Here’s the whole board:
And here’s the whole game, for those who want to play along at home:
1. e4 e5
2. d4 ed4
3. c3 dc3
4. Bc4 Nf6
5. Nf3 Ne4
6. O-O Nd6
7. Nc3 Nc4
8. Re1 Be7
9. Nd5 Nc6
10. Bg5 f6
11. Rc1 b5
12. Rc4 bc4
13. Ne5 fg5
14. Qh5 g6
15. Nf6 Bf6
16. Ng6 Qe7
17. Re7 Be7
18. Ne5 Kd8
19. Nf7 Ke8
20. Nd6 Kd8
21. Qe8 Re8
You can step through the game here:
There’s a pawn that would prevent the queen from going into the corner.
It doesn’t need to go to the corner, Rob just missed a step. If the knight takes the rook on h8, black king is in check from queen. King must go to either d8 or f8 (f8 would be mate in 1 move – queen to f7). After king goes to d8, knight goes to f7 check, king can only move back to e8. Knight to d6 double check, king must move either to d8 or f8. If d8, queen to e8 will be mate. If f8, queen to f7 mate.
The sequence used in the actual game is simply fewer moves. There’s no need to take the rook first to achieve mate.
Interesting. I certainly don’t see myself as an expert in any field, but I feel like my memory works most like the last example.
Speaking as someone who left a job where I was an ‘expert’ to a similar one in a different field, I am feeling this difference keenly. I keep forgetting things I had been told and having to remind myself that I am not an idiot.
Conversely, if I remembered what my memory could do with the old material I was an expert in and just assumed I could still do that with the new material I would be in a lot of hot water.

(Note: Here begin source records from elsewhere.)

Organism: Homo sapiens
Source: Harmonizome dataset GO Biological Process Annotations 2023
Set type: biological process
Association: gene-biological process associations from curated gene annotations
Measurement: association by literature curation

Genes (32):
- ARL13A (ARF like GTPase 13A)
- ARL13B (ARF like GTPase 13B)
- BBS1 (Bardet-Biedl syndrome 1)
- BBS10 (Bardet-Biedl syndrome 10)
- BBS4 (Bardet-Biedl syndrome 4)
- C2CD3 (C2 domain containing 3 centriole elongation regulator)
- CC2D2A (coiled-coil and C2 domain containing 2A)
- CC2D2B (coiled-coil and C2 domain containing 2B)
- CCDC13 (coiled-coil domain containing 13)
- CEP250 (centrosomal protein 250)
- CEP89 (centrosomal protein 89)
- CSNK1D (casein kinase 1 delta)
- DCTN1 (dynactin subunit 1)
- DISC1 (DISC1 scaffold protein)
- ENKD1 (enkurin domain containing 1)
- FUZ (fuzzy planar cell polarity protein)
- GORAB (golgin, RAB6 interacting)
- IFT122 (intraflagellar transport 122)
- IFT57 (intraflagellar transport 57)
- IFT88 (intraflagellar transport 88)
- MBD1 (methyl-CpG binding domain protein 1)
- PIBF1 (progesterone immunomodulatory binding factor 1)
- RPGRIP1 (RPGR interacting protein 1)
- RPGRIP1L (RPGRIP1 like)
- TBC1D32 (TBC1 domain family member 32)
- TMEM107 (transmembrane protein 107)
- TMEM17 (transmembrane protein 17)
- TMEM216 (transmembrane protein 216)
- TMEM80 (transmembrane protein 80)
- TOGARAM1 (TOG array regulator of axonemal microtubules 1)
- TTC8 (tetratricopeptide repeat domain 8)
- VANGL2 (VANGL planar cell polarity protein 2)

Set: non-motile cilium assembly
Link: http://amigo.geneontology.org/amigo/term/GO_1905515
Organism: Homo sapiens
Source: Enrichr library Rummagene transcription factors
Set type: gene sets mined from supplementary tables of open-access papers
Resource: https://rummagene.com/

Genes (79):
CACNA1A, FGFR1, SPOCK2, CBFB, CGNL1, VSTM2L, MAP7D1, EGFL7, YTHDF1, SPEG, CDR2L, BACE2, TBC1D30, ZNF652, PTPRS, RASSF8, KCNIP3, NFASC, NTM, EGLN3, TBC1D24, JUP, SCRT2, NFIC, OLFM1,
DUSP8, STX1B, GBF1, SFRP1, DEXI, AK1, CAMK2B, IFITM10, CIC, MYO18A, NAPEPLD, RASSF4, KCNC3, MEGF8, AXIN2, AGPAT3, AHCYL1, ABLIM1, CNTN2, C2CD2, ZNRF1, CNNM3, DLG2, PDE4A, CUEDC1,
ANKRD9, CABP7, EFR3B, CIT, CSMD2, THY1, SYNDIG1L, ZBTB2, KAZALD1, EPB41L1, SRCIN1, CBX6, INF2, HOPX, NEK6, ACVR1, STARD10, GPR153, ADAM11, SLC6A17, TIMP2, RHOBTB2, INPP5J, MAPK8IP1, ABCB9,
NALF2, SCN1B, ADGRB1, AHNAK2

Gene list: PMC7940623-41467 2021 21725 MOESM11 ESM.xlsx-Extended Data Table 9 regulons-NFIC NFIC
Study: PMC7940623
# L-phenylalanine catabolic process

Organism: Xenopus tropicalis
Source: Gene Ontology annotations
Aspect: biological process
Evidence codes: IBA biological aspect of ancestor; IEA electronic annotation

The chemical reactions and pathways resulting in the breakdown of L-phenylalanine.

Genes annotated directly (1):
- hpd-like.2 (4-hydroxyphenylpyruvate dioxygenase like gene 2): acts upstream of or within, IEA

Genes annotated directly: acts upstream of or within, IEA | involved in, IBA (5):
- fah (fumarylacetoacetate hydrolase (fumarylacetoacetase))
- gstz1 (glutathione S-transferase zeta 1)
- hgd (homogentisate 1,2-dioxygenase)
- pah (phenylalanine hydroxylase)
- tat (tyrosine aminotransferase)

Identifier: GO:0006559
Synonyms: L-phenylalanine breakdown; L-phenylalanine catabolism; L-phenylalanine degradation
Parent terms: is a amino acid catabolic process; is a aromatic amino acid catabolic process; is a proteinogenic amino acid catabolic process
Gene set: Medication methotrexate 20003 1140869848
Species: Homo sapiens
Database: Enrichr library UK Biobank GWAS v1
Set type: genes mapped to variants associated with a trait
Resource: https://www.ukbiobank.ac.uk/tag/gwas/

Genes (10):
- HLA-DQA1 (major histocompatibility complex, class II, DQ alpha 1)
- HLA-DRB1 (major histocompatibility complex, class II, DR beta 1)
- RING1 (ring finger protein 1)
- TNXB (tenascin XB)
- HLA-C (major histocompatibility complex, class I, C)
- KIFC1 (kinesin family member C1)
- PEBP4 (phosphatidylethanolamine binding protein 4)
- MICA (MHC class I polypeptide-related sequence A)
- IPO8 (importin 8)
- IL12B (interleukin 12B)
TUBB4B
Homo sapiens, miEAA, NPInter mature

microRNAs (6):
- hsa-miR-1226-3p
- hsa-miR-331-3p
- hsa-miR-25-3p
- hsa-miR-186-3p
- hsa-miR-301a-3p
- hsa-miR-106b-3p
Organism: Mus musculus (genes given as human orthologs)
Source: Harmonizome dataset MPO Gene-Phenotype Associations
Set type: phenotype
Association: gene-phenotype associations from phenotyping studies of knockout mice
Measurement: association by various assays depending on phenotype

Genes (96):
IL6 NRL CEP290 GNGT1 CLN8 RS1 SEMA4A ARL3 CACNA2D4 PDE6B FSCN2 PFDN5 TUB PROM1 CCDC66 ATP8A2 NR2E1 ATXN7 APOE POU4F2 NR2E3 CHM RD3 NAGLU NDP
WHRN TSPAN12 DNAJC5 ROM1 E2F1 ERC2 RHO LGR4 OAT SIRT1 LRAT CRX ABCA4 PANK2 LRP5 UCHL3 CLCN2 ATP1B2 TP53BP2 NXNL1 TULP1 OPA3 PDE6A LARGE1 ALMS1
PRPH2 RPE65 ATOH7 RP1 CACNA1F OTX2 GUCA1A MFRP CABP4 CCR2 RBP3 ASIC3 SAXO6 FKRP NPHP1 CLCN7 AHI1 RPL24 MCOLN1 RPGRIP1 AGTPBP1 RPGR SLC4A7 CCL13 GNAT1
BBS12 RDH13 C1QTNF5 RP1L1 VLDLR ELOVL4 BBS1 ARL6 CX3CR1 NPHP4 LMO7 MAB21L1 CRB1 FOS MAP1B UNC119 FOXF2 MERTK AIPL1 RRAS2 POMGNT1

Gene list: abnormal retinal outer nuclear layer morphology
any structural anomaly of the retinal layer that contains the nuclei and cell bodies of rods and cones (Mammalian Phenotype Ontology, MP_0003731)
Link: http://www.informatics.jax.org/searches/Phat.cgi?id=MP:0003731
PMC7923093 F5
Homo sapiens, Enrichr library PFOCR Pathways 2023

Study: PMC7923093
Set type: genes read from a pathway figure of a published paper
Resource: https://pfocr.wikipathways.org/

Genes (60):
ABCE1 ACTR3 AGT APLNR CACNB4 CASP3 CDC50A CHI3L1 CHRNA7 CLIC3 CREBL2 CYP7A1 DHX15 EBF2 GHRHR GOLM2 GRID2 H3C1 H3C10 H3C11 H3C14 H3C15 H3C2 H3C3 H3C4
H3C7 H3C8 HORMAD2 HSP90B1 IGFBP4 LRRC18 MBD1 MEX3C MKRN2 MLPH MRAS MRPL40 NAA11 NDRG3 NOVA1 OTUD5 POLE3 PPP1R2 PRSS54 PTGR2 RABEP1 RAP1A RGS7 RNF185 SAA4
SLC22A5 SRGN SSTR1 TGOLN2 TMEM178A TRPV5 VAPB WIPF1 XKRX XYLB
Severe postnatal growth retardation
Homo sapiens, Enrichr library DisGeNET

Set type: genes associated with a disease
Resource: https://www.disgenet.org

Genes (23):
ASXL3, CPLX1, CTBP1, EMG1, ERCC8, FGFRL1, GNPTAB, HDAC8, IGF1, KMT2A, LETM1, LHX4, NIPBL, NSD2, POU1F1, RAD21, RPL10, SETD5, SHPK, SMC1A, SMC3, TBC1D20, TSHB
GO term: positive regulation of isotype switching to IgA isotypes
Species: Canis lupus familiaris
Database: Gene Ontology annotations
Description: Any process that activates or increases the frequency, rate or extent of isotype switching to IgA isotypes.
Identifier: GO:0048298
Synonyms: positive regulation of class switch recombination to IgA isotypes; positive regulation of class switching to IgA isotypes; positive regulation of isotype switch recombination to IgA isotypes; up regulation of isotype switching to IgA isotypes; up-regulation of isotype switching to IgA isotypes; upregulation of isotype switching to IgA isotypes
Parent terms: is a positive regulation of isotype switching; is a regulation of isotype switching to IgA isotypes
Regulates: positively regulates isotype switching to IgA isotypes
Aspect: biological process
Evidence codes: IBA biological aspect of ancestor; IEA electronic annotation; ISS sequence or structural similarity

Genes annotated directly (4):
- TNFSF13 (TNF superfamily member 13): involved in, IBA; IEA
- TGFB1 (transforming growth factor beta 1): involved in, ISS
- MSH2 (mutS homolog 2): involved in, IEA
- MLH1 (mutL homolog 1): involved in, IEA
# response to UV-A (GO:0070141)

Organism: Rattus norvegicus
Source: miEAA, GO Annotations indirect mature

microRNAs (4):
rno-miR-16-5p, rno-miR-26b-5p, rno-miR-322-5p, rno-miR-34a-5p
Relations of Homo sapiens ENPP1 in curated interaction databases, through Pathway Commons

ENPP1 interacts with ABCG2 (IntAct) [PMID 26065921]; ARMC6 (BioGRID) [PMID 33961781]; ATP6V0D1 (IntAct/BioGRID) [PMID 28514442, 33961781]; BAGE2 (BioGRID) [PMID 33961781]; BCAR1 (BioGRID) [PMID 33001583]; BZW1 (IntAct/BioGRID) [PMID 26186194, 28514442, 33961781]; C1QA (BioGRID) [PMID 33961781]; C1QTNF7 (BioGRID) [PMID 33961781]; CALR3 (BioGRID) [PMID 34079125]; CANX (BioGRID) [PMID 35271311]; CCNF (BioGRID) [PMID 36114006]; CD81 (IntAct/BioGRID) [PMID 30024968, 32900848]; CLEC12B (BioGRID) [PMID 33961781]; CLGN (BioGRID) [PMID 33961781]; DEFA1 (BioGRID) [PMID 33961781]; DEFA1B (BioGRID) [PMID 33961781]; EIF2B2 (IntAct/BioGRID) [PMID 28514442]; FANCE (IntAct/BioGRID) [PMID 28514442, 33961781]; FBXO2 (BioGRID) [PMID 33961781]; FBXO6 (BioGRID) [PMID 32409323]; FNTB (IntAct/BioGRID) [PMID 26186194, 28514442, 33961781]; GPC3 (BioGRID) [PMID 33961781]; HERC2 (BioGRID) [PMID 25476789]; INSC (BioGRID) [PMID 33961781]; INSR (IntAct/BioGRID/HPRD) [PMID 10615944, 11289049].
ENPP1 interacts with LCN6 (BioGRID) [PMID 33961781]; LGALS1 (BioGRID) [PMID 33961781]; LGALS9 (BioGRID) [PMID 31995728]; LLCFC1 (BioGRID) [PMID 33961781]; LRRC59 (BioGRID) [PMID 34079125]; PDGFRA (BioGRID) [PMID 33961781]; PLEKHA4 (BioGRID) [PMID 31091453]; PON2 (IntAct/BioGRID) [PMID 26186194, 28514442]; PSMA1 (BioGRID) [PMID 27226596]; PSMB1 (BioGRID) [PMID 27226596]; PSMD12 (BioGRID) [PMID 27226596]; PTCH1 (IntAct/BioGRID) [PMID 26186194, 28514442, 33961781]; SAAL1 (BioGRID) [PMID 33961781]; SEC61B (BioGRID) [PMID 34079125]; SMYD3 (IntAct/BioGRID) [PMID 24981860]; SQSTM1 (IntAct/BioGRID) [PMID 20562859]; STK36 (BioGRID) [PMID 33961781]; TBC1D8 (BioGRID) [PMID 33961781]; TGOLN2 (BioGRID) [PMID 35696571]; TMEM106A (BioGRID) [PMID 33961781]; TMEM106B (BioGRID) [PMID 33545068]; UBQLN2 (BioGRID) [PMID 30442662]; USP2 (BioGRID) [PMID 27226596]; ZRANB1 (BioGRID) [PMID 35944360].
# retrograde transport, endosome to Golgi (GO:0042147)

Organism: Caenorhabditis elegans
Source: WormEnrichr library GO Biological Process 2018
Set type: genes annotated to a Gene Ontology biological process

Genes (21):
- snx-1 (PX domain-containing protein)
- rab-6.2 (Ras-related protein rab-6.2)
- vps-52 (Vacuolar protein sorting-associated protein 52 homolog)
- rab-6.1 (Ras-related protein rab-6.1)
- R06F6.8 (Guanine nucleotide exchange factor subunit R06F6.8)
- vti-1 (t-SNARE coiled-coil homology domain-containing protein)
- vps-54 (Vacuolar protein sorting-associated protein 54)
- vps-26 (Vacuolar protein sorting-associated protein 26)
- rme-8 (J domain-containing protein)
- vps-29 (Vacuolar protein sorting-associated protein 29)
- soap-1 (HEAT repeat-containing protein 5B)
- memb-2 (Golgi SNAP receptor complex member 2)
- ppk-3 (1-phosphatidylinositol-3-phosphate 5-kinase)
- vps-51 (Vacuolar protein sorting-associated protein 51 homolog)
- Y37D8A.25 (PH domain-containing protein)
- trpp-10 (Trafficking protein particle complex subunit 10;Trafficking protein particle complex subunit TRAPPC10/Trs130 N-terminal domain-containing protein)
- vps-35 (Vacuolar protein sorting-associated protein 35)
- memb-1 (Golgi SNAP receptor complex member 2 homolog memb-1)
- vps-53 (Vacuolar protein sorting-associated protein 53 homolog)
- M01F1.9 (Arrestin_N domain-containing protein)
- hsp-1 (Heat shock protein hsp-1)
Gene set: GOMF_HYDROLASE_ACTIVITY_ACTING_ON_CARBON_NITROGEN_BUT_NOT_PEPTIDE_BONDS_IN_LINEAR_AMIDINES
Species: Mus musculus
Database: MSigDB 2026.2.Mm, GO molecular function
Description: hydrolase activity, acting on carbon-nitrogen (but not peptide) bonds, in linear amidines
Exact source: GO:0016813

Members (9):
Agmat Allc Arg1 Arg2 Ddah1 Padi1 Padi2 Padi3 Padi4
Fnr+NarLP iModulon
Escherichia coli K-12 MG1655, iModulonDB, dataset precise815

Regulator: Fnr and NarP and NarL
Category: Nitrogen Metabolism
Overlap with the known regulon: precision 96%, recall 63%
Method: independent component analysis of an RNA expression compendium
Expression variance explained: 0.59%

Member genes:
- narJ (b1226): nitrate reductase 1 molybdenum cofactor assembly chaperone [Energy production and conversion]
- ccmH (b2194): holocytochrome c synthetase - thiol:disulfide oxidoreductase CcmH [Inorganic ion transport and metabolism]
- ccmG (b2195): holocytochrome c synthetase - thiol:disulfide oxidoreductase CcmG [Post-translational modification, protein turnover,and chaperones]
- ccmF (b2196): holocytochrome c synthetase membrane subunit CcmF [Post-translational modification, protein turnover,and chaperones]
- ccmE (b2197): periplasmic heme chaperone [Post-translational modification, protein turnover,and chaperones]
- ccmD (b2198): heme trafficking system membrane protein CcmD [Intracellular trafficking, secretion, and vesicular transport]
- ccmC (b2199): heme trafficking system membrane protein CcmC [Intracellular trafficking, secretion, and vesicular transport]
- ccmB (b2200): heme trafficking system membrane protein CcmB [Post-translational modification, protein turnover,and chaperones]
- ccmA (b2201): heme trafficking system ATP-binding protein [Post-translational modification, protein turnover,and chaperones]
- napC (b2202): periplasmic nitrate reductase cytochrome c protein [Energy production and conversion]
- napB (b2203): periplasmic nitrate reductase cytochrome c550 protein [Energy production and conversion]
- napH (b2204): ferredoxin-type protein NapH [Energy production and conversion]
- napG (b2205): ferredoxin-type protein NapG [Energy production and conversion]
- napA (b2206): periplasmic nitrate reductase subunit NapA [Energy production and conversion]
- napD (b2207): NapA signal peptide-binding chaperone NapD [Inorganic ion transport and metabolism]
- napF (b2208): ferredoxin-type protein [Energy production and conversion]
- nirB (b3365): nitrite reductase catalytic subunit NirB [Energy production and conversion]
- nirD (b3366): nitrite reductase subunit NirD [Inorganic ion transport and metabolism]
- nirC (b3367): nitrite transporter NirC [Inorganic ion transport and metabolism]
- nrfA (b4070): cytochrome c552 nitrite reductase [Energy production and conversion]
- nrfB (b4071): periplasmic nitrite reductase penta-heme c-type cytochrome [Energy production and conversion]
- nrfC (b4072): putative menaquinol-cytochrome c reductase 4Fe-4S subunit [Energy production and conversion]
- nrfD (b4073): putative menaquinol-cytochrome c reductase subunit NrfD [Inorganic ion transport and metabolism]
schizophrenia 6
Drosophila melanogaster, Alliance of Genome Resources disease annotations

A schizophrenia that has material basis in an autosomal dominant mutation of the SCZD6 gene on chromosome 8p21.

Identifier: DOID:0070082
Synonyms: NRG1-RELATED CONDITION; SCHIZOPHRENIA SUSCEPTIBILITY LOCUS, CHROMOSOME 8p-RELATED; SCZD6
Parent terms: is a autosomal dominant disease; is a schizophrenia
Evidence codes: IEA electronic annotation

Associated genes (1):
- vn (vein): implicated via orthology, IEA based on NRG1 (Hsa)
Set: glial cell differentiation
Organism: Homo sapiens
Source: Harmonizome dataset GO Biological Process Annotations 2023
Set type: biological process
Association: gene-biological process associations from curated gene annotations
Measurement: association by literature curation
The process in which a relatively unspecialized cell acquires the specialized features of a glial cell. (Gene Ontology, GO_0010001)
Link: http://amigo.geneontology.org/amigo/term/GO_0010001

Genes (35):
- ACAN (aggrecan)
- ADGRG6 (adhesion G protein-coupled receptor G6)
- BCAN (brevican)
- CDH2 (cadherin 2)
- CDK5 (cyclin dependent kinase 5)
- EGR2 (early growth response 2)
- EIF2B5 (eukaryotic translation initiation factor 2B subunit epsilon)
- ERBB3 (erb-b2 receptor tyrosine kinase 3)
- FGF10 (fibroblast growth factor 10)
- GPC1 (glypican 1)
- GPR157 (G protein-coupled receptor 157)
- HAPLN1 (hyaluronan and proteoglycan link protein 1)
- HAPLN2 (hyaluronan and proteoglycan link protein 2)
- HAPLN3 (hyaluronan and proteoglycan link protein 3)
- HAPLN4 (hyaluronan and proteoglycan link protein 4)
- HES5 (hes family bHLH transcription factor 5)
- METRN (meteorin, glial cell differentiation regulator)
- MMP24 (matrix metallopeptidase 24)
- MYRF (myelin regulatory factor)
- NCAN (neurocan)
- NFIB (nuclear factor I B)
- PAX2 (paired box 2)
- PHOX2B (paired like homeobox 2B)
- PICK1 (protein interacting with PRKCA 1)
- PTPRZ1 (protein tyrosine phosphatase receptor type Z1)
- RELN (reelin)
- SHH (sonic hedgehog signaling molecule)
- SLC8A3 (solute carrier family 8 member A3)
- SOX10 (SRY-box transcription factor 10)
- SOX2 (SRY-box transcription factor 2)
- SOX8 (SRY-box transcription factor 8)
- SOX9 (SRY-box transcription factor 9)
- STAT3 (signal transducer and activator of transcription 3)
- TPPP (tubulin polymerization promoting protein)
- VCAN (versican)
AT3G03000, CYP71B21, AT4G14250, GH9B8, NUP1, EBS1, EME1B, SUC5, AT2G34170, HA3, RBP45B, AT3G30240, AT5G55210, AT1G18900, OWL1, GAE5, AT2G11040, GT13, KCO2, WRKY28, AT5G58160, AT4G15430, AT3G18773, AT1G79740, AT1G09500,
AT2G31560, UBC29, AT2G17460, AT5G28140, AT5G29613, EMB2758, AT5G44660, AT5G08391, AT5G15560, AT3G15870, SHB1, GAS41, TOM22-I, AT5G48175, AT5G25550, AT2G05040, ERD2B, CW9, AT1G36110, CYP724A1, FIB4, AT1G19000, AT3G25233, RKP, AT1G10690,
CLT3, RPK1, AT2G05590, SPS1F, AT1G50000, AT5G44470, ftsh7, AT5G22560, AT2G36630, SAC51, HMG2, FH6, AT3G46240, cpHsc70-1, TINY2, GLU1, AT4G07841, AT3G09040, AT2G38240, GATL3, CPK30, SPL2, AT5G36001, AT3G44035, SQP1,
AT1G33760, AGL104, TRM7, AT1G35200, AT1G65481, AT5G25625, AT1G27670, AT5G20810, CAT4, TBP2, SADHU1-2, AT4G13120, PPC2, AT4G27900, AT3G18720, AT3G17380, AT1G47360, MIR395e, SK8, AT3G14517, EXPA8, HHP3, NAC012, AT1G51610, ZW18,
RLP52, AT3G28980, AT1G72600, AT1G10090, RCI2A, TIN1, PUP15, AT5G45850, AT2G45670, DFB, OFP17, AT5G25210, AT5G18720, AOAT2, SQE3, AT1G33470, AT2G03700, CUL3, AT4G21110, AT4G17350, AT1G51130, AT5G20580, OVA2, PRA1.B6, MEE5,
SNL3, FMO1, ckl8, GSTU12, CDS5, BLH3, AT2G12650, AT2G15100, AT3G26110, AT3G07690, GSTF10, AT2G46200, IAA16, RPS10, MRL1, RXF12, MIR164c, RBL4, AT4G18870, AT5G20090, CIPK3, AT5G20181, CIPK15, MBD1, AT4G16180,
AT3G29792, AT4G06548, CSLA10, AGL87, AT1G33110, OFP8, AT1G68935, EMB3120, ABCB9, AT5G41060, AT1G71828, AHBP-1B, Phox3, SOL1, ABIL2, HCHIB, AT1G75740, AT1G53220, AT1G11060, AT1G29240, AT3G22100, AT1G13550, AT4G17760, BT2, ACT11,
AT1G67850, AT5G23155, AT5G57410, AT5G08340, TBL19, AT2G03920, FED A, AT1G61500, PGL4, AT5G05310, AT5G46080, ARF8, AT5G25615, AT5G45180, AT1G63530, bZIP7, AT2G27240, AGO9, AT2G19802, AT1G75580, CYCA1;2, AT3G07290, AT4G15860, BEL1, AT1G74390,
AT1G22440, DAR7, AT1G06580, BPEp, MP, AT1G78860, AT4G32378, AT1G70420, AT1G77940, AT3G30727, VPS22, FLS3, AT5G01090, AT2G05090, HK2, TRM24, AT3G02820, NF-YC12, AT5G58420, AT2G23020, ABO3, AT4G19530, NSP5, NMNAT, AT2G12325,
DIM1B, AT5G48560, AT4G36945, HSFA6B, VLN5, AVA-P4, AT1G27220, AT4G36590, SULTR2;1, ATSUV3, AT5G39380, TPPD, RH36, AT3G19320, RLP4, MIR168a, AT1G23230, AT3G56275, AT2G27228, AT1G72416, AT3G51140, AT1G77620, AT5G11460, LYK3, AT3G14395,
AT5G21940, AT3G08680, TXR1, AT1G70970, AT2G45500, AT4G37705, REV, UGT74D1, AT2G39782, AT2G05025, AT5G10820, AGO2, IAMT1, AT3G11590, XYL4, RHS8, AT3G52490, AT1G50020, ARP1, AT5G63460, GALS3, AT5G26630, AT3G17250, AT5G55340, LUP2,
AT5G26262, AT1G30340, AT2G32640, AT1G79520, SWC2, AT3G10760, EMB1080, AT5G34849, AT5G46630, CXE17, AGP4, AT2G42100, AT5G55650, AT1G18210, AT1G59740, AT1G64142, AT4G32790, NET1B, IAR4, AT3G53611, AT2G04305, AT1G07120, ACA7, PYL6, PUB26,
Organism: Homo sapiens
Source: Probes & Drugs

Targets (24):
- ALDH1A1 (aldehyde dehydrogenase 1 family member A1): biochemical pActivity 4.8
- ALOX15 (arachidonate 15-lipoxygenase): biochemical pActivity 4.9
- AMPC: biochemical pActivity 5.1
- APEX1 (apurinic/apyrimidinic endodeoxyribonuclease 1): biochemical pActivity 4.8
- CHRM1 (cholinergic receptor muscarinic 1): biochemical pActivity 4.9
- CYP1A2 (cytochrome P450 family 1 subfamily A member 2): biochemical pActivity 4.75
- CYP2C19 (cytochrome P450 family 2 subfamily C member 19): biochemical pActivity 5.4
- CYP2C9 (cytochrome P450 family 2 subfamily C member 9): biochemical pActivity 4.6
- CYP2D6 (cytochrome P450 family 2 subfamily D member 6 (gene/pseudogene)): biochemical pActivity 5.6
- CYP3A4 (cytochrome P450 family 3 subfamily A member 4): biochemical pActivity 4.9
- FTL (ferritin light chain): biochemical pActivity 4.6
- KDM4E (lysine demethylase 4E): biochemical pActivity 4.5
- KMT2A (lysine methyltransferase 2A): biochemical pActivity 4.7
- LEF: biochemical pActivity 4.5
- LMNA (lamin A/C): biochemical pActivity 8.35
- MAPK1 (mitogen-activated protein kinase 1): biochemical pActivity 4.6
- MEN1 (menin 1): biochemical pActivity 4.7
- MTOR (mechanistic target of rapamycin kinase): cellular pActivity 4.61
- NFKB1 (nuclear factor kappa B subunit 1): biochemical pActivity 5.3
- PMP22 (peripheral myelin protein 22): biochemical pActivity 4.62
- RORC (RAR related orphan receptor C): biochemical pActivity 5.45
- THPO (thrombopoietin): biochemical pActivity 4.9
- TP53 (tumor protein p53): biochemical pActivity 4.75
- TSHR (thyroid stimulating hormone receptor): biochemical pActivity 5.65

Compound: (S)-Fluoxetine
PLK3 (Homo sapiens): relations recorded in MSigDB transcription factor motif sets

PLK3 has its expression controlled by MAZ; PITX2; TFDP1.
disseminated intravascular coagulation
Xenopus laevis, Alliance of Genome Resources disease annotations

A disorder characterized by procoagulant substances entering the general circulation causing a systemic thrombotic process. The activation of the clotting mechanism may arise from any of a number of disorders. A majority of the patients manifest skin lesions, sometimes leading to PURPURA FULMINANS.

Identifier: DOID:11247
Synonyms: Consumption Coagulopathies; Consumption Coagulopathy; defibrination syndrome; DIC; diffuse or disseminated intravascular coagulation
Parent terms: is a blood coagulation disease; is a hemorrhagic disease; is a thrombophilia
Child terms with annotated genes: DIC in newborn (2)
Evidence codes: IEA electronic annotation

Associated genes (18):
- il10.L (interleukin 10 L homeolog): marker via orthology, IEA based on IL10 (Hsa)
- tnf.S (tumor necrosis factor S homeolog): marker via orthology, IEA based on TNF (Hsa)
- il6.L (interleukin 6 L homeolog): marker via orthology, IEA based on IL6 (Hsa)
- adamts13.L (ADAM metallopeptidase with thrombospondin type 1 motif 13 L homeolog): marker via orthology, IEA based on ADAMTS13 (Hsa)
- il6.S (interleukin 6 S homeolog): marker via orthology, IEA based on IL6 (Hsa)
- f2.S (coagulation factor II, thrombin S homeolog): marker via orthology, IEA based on F2 (Hsa)
- f13a1.S (coagulation factor XIII, A1 polypeptide S homeolog): implicated via orthology, IEA based on F13A1 (Hsa)
- plat.L (plasminogen activator, tissue L homeolog): marker via orthology, IEA based on PLAT (Hsa)
- f3.S (coagulation factor III (thromboplastin, tissue factor) S homeolog): implicated via orthology, IEA based on F3 (Hsa)
- tnf.L (tumor necrosis factor L homeolog): marker via orthology, IEA based on TNF (Hsa)
- serpinc1.S (serpin peptidase inhibitor, clade C (antithrombin), member 1 S homeolog): implicated via orthology, IEA based on SERPINC1 (Hsa)
- f13a1.L (coagulation factor XIII, A1 polypeptide L homeolog): implicated via orthology, IEA based on F13A1 (Hsa)
- proc.L (protein C, inactivator of coagulation factors Va and VIIIa L homeolog): marker via orthology, IEA based on PROC (Hsa)
- f3.L (coagulation factor III (thromboplastin, tissue factor) L homeolog): implicated via orthology, IEA based on F3 (Hsa)
- il10.S (interleukin 10 S homeolog): marker via orthology, IEA based on IL10 (Hsa)
- proc.S (protein C, inactivator of coagulation factors Va and VIIIa S homeolog): marker via orthology, IEA based on PROC (Hsa)
- serpinc1.L (serpin peptidase inhibitor, clade C (antithrombin), member 1 L homeolog): implicated via orthology, IEA based on SERPINC1 (Hsa)
- f2.L (coagulation factor II, thrombin L homeolog): marker via orthology, IEA based on F2 (Hsa)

At my old job we were well built for this facet of the human mind. We categorized everything into 5 digit codes, all of the materials people from the lowest material handler to the directors could master the system quickly and use it to think about several combinations of materials.
Where are the second and third reading passages from? I don’t recognize them and can’t find them anywhere.
Second one is from Doyle’s “The Adventure of Wisteria Lodge.” Third one is from Dostoyevsky’s “The Idiot”.
That first one is really getting me, though.
Thanks! Now I feel like reading both of those.
I don’t get it. Why can’t the black king go to F8 rather than D8? Would avoid the “blocked by his own side” situation.
Wouldn’t the white queen just go to F7 for the more obvious (and immediate) mate?
Just checked the chessgames.com board – yep, that would be mate.
Oooo, right, didn’t catch that. I’m not really a chess player, I just know the basic rules. Thanks!
Got it! My bad, should pay better attention.
Coming soon, The Illustrated Guide to Chess.